Las ideas son las semillas de las que nacen, se alimentan y evolucionan las narrativas que dan forma y orden al mundo material en su conjunto que percibimos los seres humanos. Ante una realidad objetiva dada, el ser humano construye relatos que la explican y a partir de las ideas, intenciones y propósitos, la interviene, modificándola.
Y estas “ideas materializadas”, al interactuar sinérgicamente con los objetos y condiciones preexistentes, terminan por integrarse en una sola realidad que nunca –aunque la diferencia sea microscópica– será la misma que la previa.
Quizá, tras todo ese devenir que da lugar a su realización, la forma definitiva que tomó la idea al concretarse no corresponda con exactitud a como la imaginamos en un principio, pero esa “mutación adaptativa” entre lo pensado y lo que termina por concretarse es una parte esencial e inevitable del proceso creativo, tanto individual como colectivo.
Pero también está el otro lado de la ecuación: en la cara opuesta están quienes se aferran con terquedad a la realidad existente, convencidos de que carecen por completo de poder alguno para modificarla. Y hay también otro segmento que supone que con el mero deseo, con el mero pensamiento o con unas cuantas declaraciones escritas en un papel o colgarse del cuello un cuarzo de determinado color serán capaces de modificar entornos sólidos y objetivos de la realidad que los rodea.
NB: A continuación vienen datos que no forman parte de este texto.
244. (9Z,12Z)-octadecadienoyl-l-carnitine:carnitine antiport (Cytosol to mitochondira)
   L-Carnitine [mitochondrion] + Linoleyl Carnitine [cytoplasm] + 10.8715 prot_A0A3B2WB35 [cytoplasm] -> L-Carnitine [cytoplasm] + Linoleyl Carnitine [mitochondrion]
   Genes: Slc22a1

245. (9Z,12Z)-octadecadienoyl-l-carnitine:carnitine antiport (Cytosol to mitochondira) (reversible)
   L-Carnitine [cytoplasm] + Linoleyl Carnitine [mitochondrion] + 10.8715 prot_A0A3B2WB35 [cytoplasm] -> L-Carnitine [mitochondrion] + Linoleyl Carnitine [cytoplasm]
   Genes: Slc22a1

246. (9Z,12Z)-octadecadienoyl-l-carnitine:carnitine antiport (Cytosol to mitochondira)
   L-Carnitine [mitochondrion] + Linoleyl Carnitine [cytoplasm] + 3.13485 prot_Q7TPW6 [cytoplasm] -> L-Carnitine [cytoplasm] + Linoleyl Carnitine [mitochondrion]
   Genes: Slc25a20

247. (9Z,12Z)-octadecadienoyl-l-carnitine:carnitine antiport (Cytosol to mitochondira) (reversible)
   L-Carnitine [cytoplasm] + Linoleyl Carnitine [mitochondrion] + 3.13485 prot_Q7TPW6 [cytoplasm] -> L-Carnitine [mitochondrion] + Linoleyl Carnitine [cytoplasm]
   Genes: Slc25a20

248. (9Z,12Z)-octadecadienoyl-l-carnitine:carnitine antiport (Cytosol to mitochondira)
   L-Carnitine [mitochondrion] + Linoleyl Carnitine [cytoplasm] + 0.29562 prot_Q8BL03 [cytoplasm] -> L-Carnitine [cytoplasm] + Linoleyl Carnitine [mitochondrion]
   Genes: Slc25a29

249. (9Z,12Z)-octadecadienoyl-l-carnitine:carnitine antiport (Cytosol to mitochondira) (reversible)
   L-Carnitine [cytoplasm] + Linoleyl Carnitine [mitochondrion] + 0.29562 prot_Q8BL03 [cytoplasm] -> L-Carnitine [mitochondrion] + Linoleyl Carnitine [cytoplasm]
   Genes: Slc25a29

250. (6Z,9Z,12Z)-octadecatrienoyl-l-carnitine:carnitine antiport (Cytosol to mitochondira)
   L-Carnitine [mitochondrion] + Gamma-Linolenoylcarnitine [cytoplasm] + 7.81775 prot_Q8VCA0 [cytoplasm] -> L-Carnitine [cytoplasm] + Gamma-Linolenoylcarnitine [mitochondrion]
   Genes: Slc22a19

251. (6Z,9Z,12Z)-octadecatrienoyl-l-carnitine:carnitine antiport (Cytosol to mitochondira) (reversible)
   L-Carnitine [cytoplasm] + Gamma-Linolenoylcarnitine [mitochondrion] + 7.81775 prot_Q8VCA0 [cytoplasm] -> L-Carnitine [mitochondrion] + Gamma-Linolenoylcarnitine [cytoplasm]
   Genes: Slc22a19

252. (6Z,9Z,12Z)-octadecatrienoyl-l-carnitine:carnitine antiport (Cytosol to mitochondira)
   L-Carnitine [mitochondrion] + Gamma-Linolenoylcarnitine [cytoplasm] + 4.52644 prot_Q9Z306 [cytoplasm] -> L-Carnitine [cytoplasm] + Gamma-Linolenoylcarnitine [mitochondrion]
   Genes: Slc22a4

253. (6Z,9Z,12Z)-octadecatrienoyl-l-carnitine:carnitine antiport (Cytosol to mitochondira) (reversible)
   L-Carnitine [cytoplasm] + Gamma-Linolenoylcarnitine [mitochondrion] + 4.52644 prot_Q9Z306 [cytoplasm] -> L-Carnitine [mitochondrion] + Gamma-Linolenoylcarnitine [cytoplasm]
   Genes: Slc22a4

254. (6Z,9Z,12Z)-octadecatrienoyl-l-carnitine:carnitine antiport (Cytosol to mitochondira)
   L-Carnitine [mitochondrion] + Gamma-Linolenoylcarnitine [cytoplasm] + 3.09369 prot_Q810T7 [cytoplasm] -> L-Carnitine [cytoplasm] + Gamma-Linolenoylcarnitine [mitochondrion]
   Genes: Slc22a30

255. (6Z,9Z,12Z)-octadecatrienoyl-l-carnitine:carnitine antiport (Cytosol to mitochondira) (reversible)
   L-Carnitine [cytoplasm] + Gamma-Linolenoylcarnitine [mitochondrion] + 3.09369 prot_Q810T7 [cytoplasm] -> L-Carnitine [mitochondrion] + Gamma-Linolenoylcarnitine [cytoplasm]
   Genes: Slc22a30

256. (6Z,9Z,12Z)-octadecatrienoyl-l-carnitine:carnitine antiport (Cytosol to mitochondira)
   L-Carnitine [mitochondrion] + Gamma-Linolenoylcarnitine [cytoplasm] + 13.5719 prot_Q8VDE6 [cytoplasm] -> L-Carnitine [cytoplasm] + Gamma-Linolenoylcarnitine [mitochondrion]
   Genes: Slc22a26

257. (6Z,9Z,12Z)-octadecatrienoyl-l-carnitine:carnitine antiport (Cytosol to mitochondira) (reversible)
   L-Carnitine [cytoplasm] + Gamma-Linolenoylcarnitine [mitochondrion] + 13.5719 prot_Q8VDE6 [cytoplasm] -> L-Carnitine [mitochondrion] + Gamma-Linolenoylcarnitine [cytoplasm]
   Genes: Slc22a26

258. (6Z,9Z,12Z)-octadecatrienoyl-l-carnitine:carnitine antiport (Cytosol to mitochondira)
   L-Carnitine [mitochondrion] + Gamma-Linolenoylcarnitine [cytoplasm] + 1.24268 prot_Q8BWE8 [cytoplasm] -> L-Carnitine [cytoplasm] + Gamma-Linolenoylcarnitine [mitochondrion]
   Genes: Slc22a28

259. (6Z,9Z,12Z)-octadecatrienoyl-l-carnitine:carnitine antiport (Cytosol to mitochondira) (reversible)
   L-Carnitine [cytoplasm] + Gamma-Linolenoylcarnitine [mitochondrion] + 1.24268 prot_Q8BWE8 [cytoplasm] -> L-Carnitine [mitochondrion] + Gamma-Linolenoylcarnitine [cytoplasm]
   Genes: Slc22a28

260. (6Z,9Z,12Z)-octadecatrienoyl-l-carnitine:carnitine antiport (Cytosol to mitochondira)
   L-Carnitine [mitochondrion] + Gamma-Linolenoylcarnitine [cytoplasm] + 3.94468 prot_Q76M72 [cytoplasm] -> L-Carnitine [cytoplasm] + Gamma-Linolenoylcarnitine [mitochondrion]
   Genes: Slc22a27

261. (6Z,9Z,12Z)-octadecatrienoyl-l-carnitine:carnitine antiport (Cytosol to mitochondira) (reversible)
   L-Carnitine [cytoplasm] + Gamma-Linolenoylcarnitine [mitochondrion] + 3.94468 prot_Q76M72 [cytoplasm] -> L-Carnitine [mitochondrion] + Gamma-Linolenoylcarnitine [cytoplasm]
   Genes: Slc22a27

262. (6Z,9Z,12Z)-octadecatrienoyl-l-carnitine:carnitine antiport (Cytosol to mitochondira)
   L-Carnitine [mitochondrion] + Gamma-Linolenoylcarnitine [cytoplasm] + 1.49338 prot_A0JNU1 [cytoplasm] -> L-Carnitine [cytoplasm] + Gamma-Linolenoylcarnitine [mitochondrion]
   Genes: Slc22a29

263. (6Z,9Z,12Z)-octadecatrienoyl-l-carnitine:carnitine antiport (Cytosol to mitochondira) (reversible)
   L-Carnitine [cytoplasm] + Gamma-Linolenoylcarnitine [mitochondrion] + 1.49338 prot_A0JNU1 [cytoplasm] -> L-Carnitine [mitochondrion] + Gamma-Linolenoylcarnitine [cytoplasm]
   Genes: Slc22a29

264. (6Z,9Z,12Z)-octadecatrienoyl-l-carnitine:carnitine antiport (Cytosol to mitochondira)
   L-Carnitine [mitochondrion] + Gamma-Linolenoylcarnitine [cytoplasm] + 25.5549 prot_A0A3B2WB35 [cytoplasm] -> L-Carnitine [cytoplasm] + Gamma-Linolenoylcarnitine [mitochondrion]
   Genes: Slc22a1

Desde luego que ni obstinarse en que el mundo “es lo que es y ni modo”, o asumir que con mi mera intención mental puedo “moldear el cosmos según mi narcisismo lo determine” conduce a ningún tipo de transformación significativa; por el contrario, ambas posturas, aunque en apariencia parezcan opuestas, en realidad son las dos caras de la misma moneda: ambas, al permanecer funcionando según el estado habitual de las cosas, confirman y fortalecen día con día el statu quo dominante con el que, en apariencia, están disconformes.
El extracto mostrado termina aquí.